- Records for the exercise
peptide chain release factor subunit 3
KEGG ortholog K03267
Symbol: ERF3, GSPT

Pathways:
* mRNA surveillance pathway (map03015)

Functional classification:
* KEGG Orthology (KO) > Brite Hierarchies > Protein families: genetic information processing > Messenger RNA biogenesis
* KEGG Orthology (KO) > Brite Hierarchies > Protein families: genetic information processing > Translation factors
* Messenger RNA biogenesis > Eukaryotic type > mRNA surveillance and transport factors > Surveillance factors > Surveillance complex
* Translation factors > Eukaryotic type > Release factors

Genes in model organisms:
* Homo sapiens (human): GSPT2, GSPT1
* Mus musculus (house mouse): Gspt1, Gspt2
* Drosophila melanogaster (fruit fly): eRF3
* Caenorhabditis elegans (nematode): erfa-3
* Saccharomyces cerevisiae (budding yeast): SUP35
* Arabidopsis thaliana (thale cress): AT1G18070
* Rattus norvegicus (rat): Gspt1, Gspt2
* Danio rerio (zebrafish): gspt1l, gspt1
* Schizosaccharomyces pombe (fission yeast): sup35
* Oryza sativa japonica (Japanese rice): 4329282, 4335338

Cross-references:
* GO: 0003747

References:
* Urakov VN et al. N-terminal region of Saccharomyces cerevisiae eRF3 is essential for the functioning of the eRF1/eRF3 complex beyond translation termination. BMC Mol Biol 7:34 (2006) doi:10.1186/1471-2199-7-34
* Chauvin C et al. Involvement of human release factors eRF3a and eRF3b in translation termination and regulation of the termination complex formation. Mol Cell Biol 25:5801-11 (2005) doi:10.1128/MCB.25.14.5801-5811.2005
SNF-related serine/threonine-protein kinase (gene SNRK, UniProt Q9NRH2, HMDBP08812, locus 3p22.1); also called SNF1-related kinase

Organism: Homo sapiens
EC: 2.7.11.1
Location: Nucleus
General function: Involved in protein kinase activity
Specific function: May play a role in hematopoietic cell proliferation or differentiation. Potential mediator of neuronal apoptosis
Domains: Pkinase (PF00069)

Associated metabolites
Magnesium; Adenosine triphosphate; ADP

Gene Ontology
Function: protein serine/threonine kinase activity; protein kinase activity; adenyl ribonucleotide binding; binding; catalytic activity; transferase activity; transferase activity, transferring phosphorus-containing groups; kinase activity; nucleoside binding; purine nucleoside binding; adenyl nucleotide binding; atp binding
Process: cellular metabolic process; metabolic process; phosphorus metabolic process; phosphate metabolic process; phosphorylation; protein amino acid phosphorylation

References
PMID 14702039, PMID 15489334, PMID 19608861, PMID 19690332, PMID 19413330, PMID 12168954, PMID 17974005, PMID 18220336, PMID 7788527, PMID 17344846, PMID 15733851, PMID 12234663, PMID 8654423
Pathway figure: Path2enet: generation of human pathway-derived networks in an expression specific context
Paper: Path2enet: generation of human pathway-derived networks in an expression specific context. Conrad Droste, et al. BMC Genomics. 2016;17(Suppl 8):731. PMC5088520, F1
Possible Homo sapiens genes, matched automatically to the figure's text: LFNG, RFNG, DVL1, DVL2, DVL3, MAML1, MAML2, NUMB, NUMBL, CREBBP, DTX1, DTX2, DTX3L, MAML3, SNW1, DLL1, DLL3, DLL4, HES1, DTX3, KAT2B, DTX4, HES5, RBPJL, PTCRA, PSEN1, PSENEN, PSEN2, NCSTN, APH1A, NCOR2, JAG1, CTBP1, JAG2, CTBP2
Possible Mus musculus genes, matched automatically to the figure's text: Lfng, Meng, Rfng, Dvl1, Dvl2, Dvl3, Maml1, Maml2, Numb, Numbl, Crebbp, Dtx1, Dtx2, Dtx3l, Maml3, Notch1, Notch2, Notch3, Snw1, Dll1, Dll3, Dll4, Hes1, Dtx3, Notch4, Kat2b, Dtx4, Hes5, Csl, Rbpjl, Rbpj, Ptcra, Psen1, Psenen, Psen2, Ncstn, Aph1a, Ncor2, Jag1, Ctbp1, Jag2, Ctbp2, cir, Hdac1, Hdac2, ras

Caption: Figure showing the NOTCH Signaling Pathway and the transformation into a network using Path2enet: (a) the canonical map included in the KEGG database (hsa:04330), showing all the distinct proteins that are included in each node of this pathway (total 48 proteins); (b) transfromation of the canonical pathway to a network done with Path2enet, that produces a new view incorporating all the information about the gene products that are expressed (i.e., active) based on the pathway and on the expression data sets of lymphocytes that are incorporated (163 samples: 32 B cells and 131 T cells). Path2enet uses the gene expression Barcode algorithm to evaluate if a gene is expressed (ON, yellow) in the network or not (OFF, white). The genes in blue correspond to NA (not assigned) since the tool could not assign them because they are not present in the expression platform used. The panels inside the figure indicate: "Edges" the characteristics of the links/relations that connect each node (blue, activation; red, inhibition; green, expression; black, other type of link); "Nodes" the expression level assigned to each node in the sample type studied that in this case were lymphocytes (white nodes, when their expression is below the threshold ≤0.4; yellow nodes, when their expression is above the threshold >0.4; blue nodes, when the expression level is not assigned)
Regulator: ABI1
Type: protein
Organism: Homo sapiens
Identifier: Q8IZP0
Protein name: Abl interactor 1

Targets:
1. ABI1 up-regulates ABL1 by binding. PMID 9010225
2. ABI1 up-regulates CBL by binding. PMID 17395426
3. ABI1 is a component of WAVE complex (complex). PMID 15070726
4. ABI1 is a component of WRC complex (complex). PMID 21107423
Component membrane
  values: V = -88.3255 millivolt, R = 8314 joule per kilomole kelvin, T = 310 kelvin, F = 96485 coulomb per mole, stim_start = 100 ms, stim_end = 9.9999e+07 ms, stim_period = 1000 ms, stim_duration = 2 ms, stim_amplitude = -25.5 microA per microF
  I_st = {stim_amplitude if time >= stim_start and time <= stim_end and time - stim_start - floor((time - stim_start) / stim_period) * stim_period <= stim_duration; otherwise 0}
  d(V)/dtime = dVdt
  dVdt = -(i_Na + i_Ca_L + i_Ca_T + i_Kr + i_Ks + i_K_ATP + i_to + i_K1 + i_Kp + i_p_Ca + i_Na_b + i_Ca_b + i_NaK + i_NaCa + i_ns_Ca + I_st)
Component fast_sodium_current
  values: g_Na = 16 milliS per microF
  E_Na = R * T / F * ln(Nao / Nai)
  i_Na = g_Na * m^3 * h * j * (V - E_Na)
Component fast_sodium_current_m_gate
  values: m = 0.0008858, delta_m = 1e-05 millivolt
  E0_m = V + 47.13
  alpha_m = {0.32 * E0_m / (1 - exp((-0.1) * E0_m)) if abs(E0_m) >= delta_m; otherwise 3.2}
  beta_m = 0.08 * exp((-V) / 11)
  d(m)/dtime = alpha_m * (1 - m) - beta_m * m
Component fast_sodium_current_h_gate
  values: h = 0.992806
  alpha_h = {0.135 * exp((80 + V) / (-6.8)) if V < -40; otherwise 0}
  beta_h = {3.56 * exp(0.079 * V) + 310000 * exp(0.35 * V) if V < -40; otherwise 1 / (0.13 * (1 + exp((V + 10.66) / (-11.1))))}
  d(h)/dtime = alpha_h * (1 - h) - beta_h * h
Component fast_sodium_current_j_gate
  values: j = 0.995115
  alpha_j = {(-(127140 * exp(0.2444 * V) + 3.474e-05 * exp((-0.04391) * V))) * (V + 37.78) / (1 + exp(0.311 * (V + 79.23))) if V < -40; otherwise 0}
  beta_j = {0.1212 * exp((-0.01052) * V) / (1 + exp((-0.1378) * (V + 40.14))) if V < -40; otherwise 0.3 * exp((-2.535e-07) * V) / (1 + exp((-0.1) * (V + 32)))}
  d(j)/dtime = alpha_j * (1 - j) - beta_j * j
Component L_type_Ca_channel
  values: gamma_Nai = 0.75, gamma_Nao = 0.75, gamma_Ki = 0.75, gamma_Ko = 0.75, P_Ca = 0.00054 litre per farad ms, P_Na = 6.75e-07 litre per farad ms, P_K = 1.93e-07 litre per farad ms, gamma_Cai = 1, gamma_Cao = 0.341
  I_CaCa = P_Ca * 2^2 * V * F^2 / (R * T) * (gamma_Cai * Cai * exp(2 * V * F / (R * T)) - gamma_Cao * Cao) / (exp(2 * V * F / (R * T)) - 1)
  I_CaNa = P_Na * 1^2 * V * F^2 / (R * T) * (gamma_Nai * Nai * exp(1 * V * F / (R * T)) - gamma_Nao * Nao) / (exp(1 * V * F / (R * T)) - 1)
  I_CaK = P_K * 1^2 * V * F^2 / (R * T) * (gamma_Ki * Ki * exp(1 * V * F / (R * T)) - gamma_Ko * Ko) / (exp(1 * V * F / (R * T)) - 1)
  i_CaCa = d * f * f_Ca * I_CaCa
  i_CaNa = d * f * f_Ca * I_CaNa
  i_CaK = d * f * f_Ca * I_CaK
  i_Ca_L = i_CaCa + i_CaK + i_CaNa
Component L_type_Ca_channel_d_gate
  values: d = 3.53827e-06
  E0_d = V + 10
  d_infinity = 1 / (1 + exp((-E0_d) / 6.24))
  tau_d = {1 / (0.035 * 6.24) if abs(E0_d) < 1e-05; otherwise d_infinity * (1 - exp((-E0_d) / 6.24)) / (0.035 * E0_d)}
  alpha_d = d_infinity / tau_d
  beta_d = (1 - d_infinity) / tau_d
  d(d)/dtime = alpha_d * (1 - d) - beta_d * d
Component L_type_Ca_channel_f_gate
  values: f = 0.995259
  f_infinity = 1 / (1 + exp((V + 32) / 8)) + 0.6 / (1 + exp((50 - V) / 20))
  tau_f = 1 / (0.0197 * exp(-(0.0337 * (V + 10))^2) + 0.02)
  alpha_f = f_infinity / tau_f
  beta_f = (1 - f_infinity) / tau_f
  d(f)/dtime = alpha_f * (1 - f) - beta_f * f
Component L_type_Ca_channel_f_Ca_gate
  values: Km_Ca = 0.0006 millimolar
  f_Ca = 1 / (1 + Cai / Km_Ca)
Component T_type_Ca_channel
  values: g_CaT = 0.05 milliS per microF
  i_Ca_T = g_CaT * b * b * g * (V - E_Ca)
Component T_type_Ca_channel_b_gate
  values: b = 0.0010301
  b_inf = 1 / (1 + exp((-(V + 14)) / 10.8))
  tau_b = 3.7 + 6.1 / (1 + exp((V + 25) / 4.5))
  d(b)/dtime = (b_inf - b) / tau_b
Component T_type_Ca_channel_g_gate
  values: g = 0.934183
  g_inf = 1 / (1 + exp((V + 60) / 5.6))
  tau_g = {(-0.875) * V + 12 if V <= 0; otherwise 12}
  d(g)/dtime = (g_inf - g) / tau_g
Component rapid_delayed_rectifier_potassium_current
  g_Kr = 0.02614 * sqrt(Ko / 5.4)
  Rect = 1 / (1 + exp((V + 9) / 22.4))
  i_Kr = g_Kr * xr * Rect * (V - E_K)
Component rapid_delayed_rectifier_potassium_current_xr_gate
  values: xr = 0.000750058
  xr_infinity = 1 / (1 + exp((-(V + 21.5)) / 7.5))
  tau_xr = 1 / (0.00138 * (V + 14.2) / (1 - exp((-0.123) * (V + 14.2))) + 0.00061 * (V + 38.9) / (exp(0.145 * (V + 38.9)) - 1))
  d(xr)/dtime = (xr_infinity - xr) / tau_xr
Component slow_delayed_rectifier_potassium_current
  values: PNaK = 0.01833
  E_Ks = R * T / F * ln((Ko + PNaK * Nao) / (Ki + PNaK * Nai))
  g_Ks = 0.125 * (1 + 0.6 / (1 + (3.8e-05 / Cai)^1.4))
  i_Ks = g_Ks * xs1 * xs2 * (V - E_Ks)
Component slow_delayed_rectifier_potassium_current_xs1_gate
  values: xs1 = 0.0421517
  xs1_infinity = 1 / (1 + exp((-(V - 1.5)) / 16.7))
  tau_xs1 = 1 / (7.19e-05 * (V + 30) / (1 - exp((-0.148) * (V + 30))) + 0.000131 * (V + 30) / (exp(0.0687 * (V + 30)) - 1))
  d(xs1)/dtime = (xs1_infinity - xs1) / tau_xs1
Component slow_delayed_rectifier_potassium_current_xs2_gate
  values: xs2 = 0.08866
  xs2_infinity = 1 / (1 + exp((-(V - 1.5)) / 16.7))
  tau_xs2 = 4 / (7.19e-05 * (V + 30) / (1 - exp((-0.148) * (V + 30))) + 0.000131 * (V + 30) / (exp(0.0687 * (V + 30)) - 1))
  d(xs2)/dtime = (xs2_infinity - xs2) / tau_xs2
Component time_independent_potassium_current
  g_K1 = 0.75 * sqrt(Ko / 5.4)
  E_K = R * T / F * ln(Ko / Ki)
  i_K1 = g_K1 * K1_infinity * (V - E_K)
Component time_independent_potassium_current_K1_gate
  alpha_K1 = 1.02 / (1 + exp(0.2385 * (V - E_K - 59.215)))
  beta_K1 = 1 * (0.49124 * exp(0.08032 * (V - E_K + 5.476)) + exp(0.06175 * (V - E_K - 594.31))) / (1 + exp((-0.5143) * (V - E_K + 4.753)))
  K1_infinity = alpha_K1 / (alpha_K1 + beta_K1)
Component plateau_potassium_current
  values: g_Kp = 0.00552 milliS per microF
  Kp = 1 / (1 + exp((7.488 - V) / 5.98))
  i_Kp = g_Kp * Kp * (V - E_K)
Component ATP_sensitive_potassium_current
  values: nATP = 0.24, nicholsarea = 5e-05, ATPi = 3 millimolar, hATP = 2, kATP = 0.00025 millimolar
  g_K_ATP = 0.000193 / nicholsarea
  pATP = 1 / (1 + (ATPi / kATP)^hATP)
  GKbaraATP = g_K_ATP * pATP * (Ko / 4)^nATP
  i_K_ATP = GKbaraATP * (V - E_K)
Component transient_outward_current
  g_to = 0 * 0.5
  rvdv = exp(V / 100)
  i_to = g_to * zdv^3 * ydv * rvdv * (V - E_K)
Component transient_outward_current_zdv_gate
  values: zdv = 0.0119897
  alpha_zdv = 10 * exp((V - 40) / 25) / (1 + exp((V - 40) / 25))
  beta_zdv = 10 * exp((-(V + 90)) / 25) / (1 + exp((-(V + 90)) / 25))
  tau_zdv = 1 / (alpha_zdv + beta_zdv)
  zdv_ss = alpha_zdv / (alpha_zdv + beta_zdv)
  d(zdv)/dtime = (zdv_ss - zdv) / tau_zdv
Component transient_outward_current_ydv_gate
  values: ydv = 0.97497
  alpha_ydv = 0.015 / (1 + exp((V + 60) / 5))
  beta_ydv = 0.1 * exp((V + 25) / 5) / (1 + exp((V + 25) / 5))
  tau_ydv = 1 / (alpha_ydv + beta_ydv)
  ydv_ss = alpha_ydv / (alpha_ydv + beta_ydv)
  d(ydv)/dtime = (ydv_ss - ydv) / tau_ydv
Component sarcolemmal_calcium_pump
  values: K_mpCa = 0.0005 millimolar, I_pCa = 1.15 microA per microF
  i_p_Ca = I_pCa * Cai / (K_mpCa + Cai)
Component sodium_background_current
  values: g_Nab = 0.004 milliS per microF
  i_Na_b = g_Nab * (V - E_Na)
Component calcium_background_current
  values: g_Cab = 0.003016 milliS per microF
  E_Ca = R * T / (2 * F) * ln(Cao / Cai)
  i_Ca_b = g_Cab * (V - E_Ca)
Component sodium_potassium_pump
  values: I_NaK = 2 microA per microF, K_mNai = 10 millimolar, K_mKo = 1.5 millimolar
  sigma = 1 / 7 * (exp(Nao / 67.3) - 1)
  f_NaK = 1 / (1 + 0.1245 * exp((-0.1) * V * F / (R * T)) + 0.0365 * sigma * exp((-V) * F / (R * T)))
  i_NaK = I_NaK * f_NaK * 1 / (1 + (K_mNai / Nai)^2) * Ko / (Ko + K_mKo)
Component non_specific_calcium_activated_current
  values: K_m_ns_Ca = 0.0012 millimolar
  P_ns_Ca = 0 * 1.75e-07
  I_ns_Na = P_ns_Ca * 1^2 * V * F^2 / (R * T) * (gamma_Nai * Nai * exp(1 * V * F / (R * T)) - gamma_Nao * Nao) / (exp(1 * V * F / (R * T)) - 1)
  I_ns_K = P_ns_Ca * 1^2 * V * F^2 / (R * T) * (gamma_Ki * Ki * exp(1 * V * F / (R * T)) - gamma_Ko * Ko) / (exp(1 * V * F / (R * T)) - 1)
  i_ns_Na = I_ns_Na * 1 / (1 + (K_m_ns_Ca / Cai)^3)
  i_ns_K = I_ns_K * 1 / (1 + (K_m_ns_Ca / Cai)^3)
  i_ns_Ca = i_ns_Na + i_ns_K
Component Na_Ca_exchanger
  values: n_NaCa = 3, K_NaCa = 0.002 microA per microF, d_NaCa = 0.001, gamma = 0.5
  i_NaCa = K_NaCa * (exp(gamma * (n_NaCa - 2) * V * F / (R * T)) * Nai^n_NaCa * Cao - exp((gamma - 1) * (n_NaCa - 2) * V * F / (R * T)) * Nao^n_NaCa * Cai) / ((1 + d_NaCa * (Cai * Nao^n_NaCa + Cao * Nai^n_NaCa)) * (1 + Cai / 0.0069))
Component calcium_dynamics
  values: G_rel_max = 60000 per ms, G_rel_overload = 4000 per ms, tau_tr = 0.18 ms, K_mrel = 0.0008 millimolar, delta_Ca_ith = 0.00018 millimolar, CSQN_max = 10 millimolar, K_mCSQN = 0.8 millimolar, K_mup = 0.00092 millimolar, I_up = 5 millimolar per ms, Ca_NSR_max = 15 millimolar, Cai = 0.00034209 millimolar, Cao = 1.8 millimolar, Ca_JSR = 0.820429 millimolar, Ca_NSR = 2.78726 millimolar, K_mTn = 0.0005 millimolar, K_mCMDN = 0.00238 millimolar, Tn_max = 0.07 millimolar, CMDN_max = 0.05 millimolar, APtrack = 3.7458e-87, APtrack2 = 2.07066e-86, APtrack3 = 0.019242, Cainfluxtrack = 1.66013e-87 millimolar, OVRLDtrack = 1.97626e-323, OVRLDtrack2 = -2.47033e-323, OVRLDtrack3 = 2.2645e-282, CSQNthresh = 0.7, Logicthresh = 0.98
  V_JSR = 0.0048 / 0.68 * V_myo
  V_NSR = 0.0552 / 0.68 * V_myo
  d(APtrack)/dtime = {100 * (1 - APtrack) - 0.5 * APtrack if dVdt > 150; otherwise (-0.5) * APtrack}
  d(APtrack2)/dtime = {100 * (1 - APtrack2) - 0.5 * APtrack2 if APtrack < 0.2 and APtrack > 0.18; otherwise (-0.5) * APtrack2}
  d(APtrack3)/dtime = {100 * (1 - APtrack3) - 0.5 * APtrack3 if APtrack < 0.2 and APtrack > 0.18; otherwise (-0.01) * APtrack3}
  d(Cainfluxtrack)/dtime = {(-1) * A_cap * (i_CaCa + i_Ca_T - i_NaCa + i_p_Ca + i_Ca_b) / (2 * V_myo * F) if APtrack > 0.2; 0 if APtrack2 > 0.01 and APtrack <= 0.2; otherwise (-0.5) * Cainfluxtrack}
  d(OVRLDtrack)/dtime = {50 * (1 - OVRLDtrack) if 1 / (1 + K_mCSQN / Ca_JSR) > CSQNthresh and OVRLDtrack3 < 0.37 and APtrack3 < 0.37; otherwise (-0.5) * OVRLDtrack}
  d(OVRLDtrack2)/dtime = {50 * (1 - OVRLDtrack2) if OVRLDtrack > Logicthresh and OVRLDtrack2 < Logicthresh; otherwise (-0.5) * OVRLDtrack2}
  d(OVRLDtrack3)/dtime = {50 * (1 - OVRLDtrack3) if OVRLDtrack > Logicthresh and OVRLDtrack3 < Logicthresh; otherwise (-0.01) * OVRLDtrack3}
  G_rel = {G_rel_max * (Cainfluxtrack - delta_Ca_ith) / (K_mrel + Cainfluxtrack - delta_Ca_ith) * (1 - APtrack2) * APtrack2 if Cainfluxtrack > delta_Ca_ith; G_rel_overload * (1 - OVRLDtrack2) * OVRLDtrack2 if Cainfluxtrack <= delta_Ca_ith and OVRLDtrack2 > 0; otherwise 0}
  i_rel = G_rel * (Ca_JSR - Cai)
  i_up = I_up * Cai / (Cai + K_mup)
  K_leak = I_up / Ca_NSR_max
  i_leak = K_leak * Ca_NSR
  i_tr = (Ca_NSR - Ca_JSR) / tau_tr
  d(Ca_JSR)/dtime = 0.001 / (1 + CSQN_max * K_mCSQN / (K_mCSQN + Ca_JSR)^2) * (i_tr - i_rel)
  d(Ca_NSR)/dtime = 0.001 * ((-i_tr) * V_JSR / V_NSR - i_leak + i_up)
  d(Cai)/dtime = 0.001 / (1 + CMDN_max * K_mCMDN / (K_mCMDN + Cai)^2 + Tn_max * K_mTn / (K_mTn + Cai)^2) * ((-1) * A_cap * (i_CaCa + i_Ca_T - i_NaCa + i_p_Ca + i_Ca_b) / (2 * V_myo * F) + i_rel * V_JSR / V_myo + (i_leak - i_up) * V_NSR / V_myo)
Component ionic_concentrations
  values: Nai = 14.1776 millimolar, Nao = 132 millimolar, Ki = 138.379 millimolar, Ko = 4.5 millimolar, A_cap = 1.434e-07 cm2, preplength = 0.001 mm, radius = 0.00011 mm
  volume = pi * preplength * radius^2
  V_myo = 0.68 * volume
  d(Nai)/dtime = (-0.001) * (i_Na + i_CaNa + i_Na_b + i_ns_Na + i_NaCa * 3 + i_NaK * 3) * A_cap / (V_myo * F)
  d(Ki)/dtime = (-0.001) * (i_CaK + i_Kr + i_Ks + i_K1 + i_Kp + i_K_ATP + i_to + i_ns_K + (-i_NaK) * 2) * A_cap / (V_myo * F)
Tgtp1 (MGI:MGI:98734)
Organism: Mus musculus
Type: Gene Ontology causal activity model

Annotated activities:
- Tgtp1 has GTP binding [PMID 7884320]
- Tgtp1 has GTPase activity [PMID 9725230]
- Tgtp1 acts causally upstream of or within response to bacterium [PMID 23012479]
- Tgtp1 acts causally upstream of or within response to type II interferon [PMID 9725230]
- Tgtp1 acts causally upstream of or within response to interferon-alpha [PMID 9725230]
- Tgtp1 acts causally upstream of or within cellular response to interferon-beta [PMID 19158679]
MNXR183312: reaction in the MetaNetX namespace

Reaction: sulfate (MNXM58) = sulfite (MNXM726339) + 2 e(-) (MNXM861)
Not balanced or not checked.
Compounds:
- sulfate (MNXM58; chebi:16189), O4S, charge -2, SMILES O=S(=O)([O-])[O-]
- sulfite (MNXM726339; chebi:17359), O3S, charge -2, SMILES O=S([O-])[O-]
- e(-) (MNXM861; chebi:10545)
EC numbers: 1.8.-.-

The same reaction in each source database:
- ModelSEED rxn40079: Sulfate = Sulfite + 2 e-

- Task to complete
The records above should be printed exactly, please, from the first line through the line containing "processing > Messenger RNA biogenesis", with both ends kept and nothing past it.

- Exercise answer
peptide chain release factor subunit 3
KEGG ortholog K03267
Symbol: ERF3, GSPT

Pathways:
* mRNA surveillance pathway (map03015)

Functional classification:
* KEGG Orthology (KO) > Brite Hierarchies > Protein families: genetic information processing > Messenger RNA biogenesis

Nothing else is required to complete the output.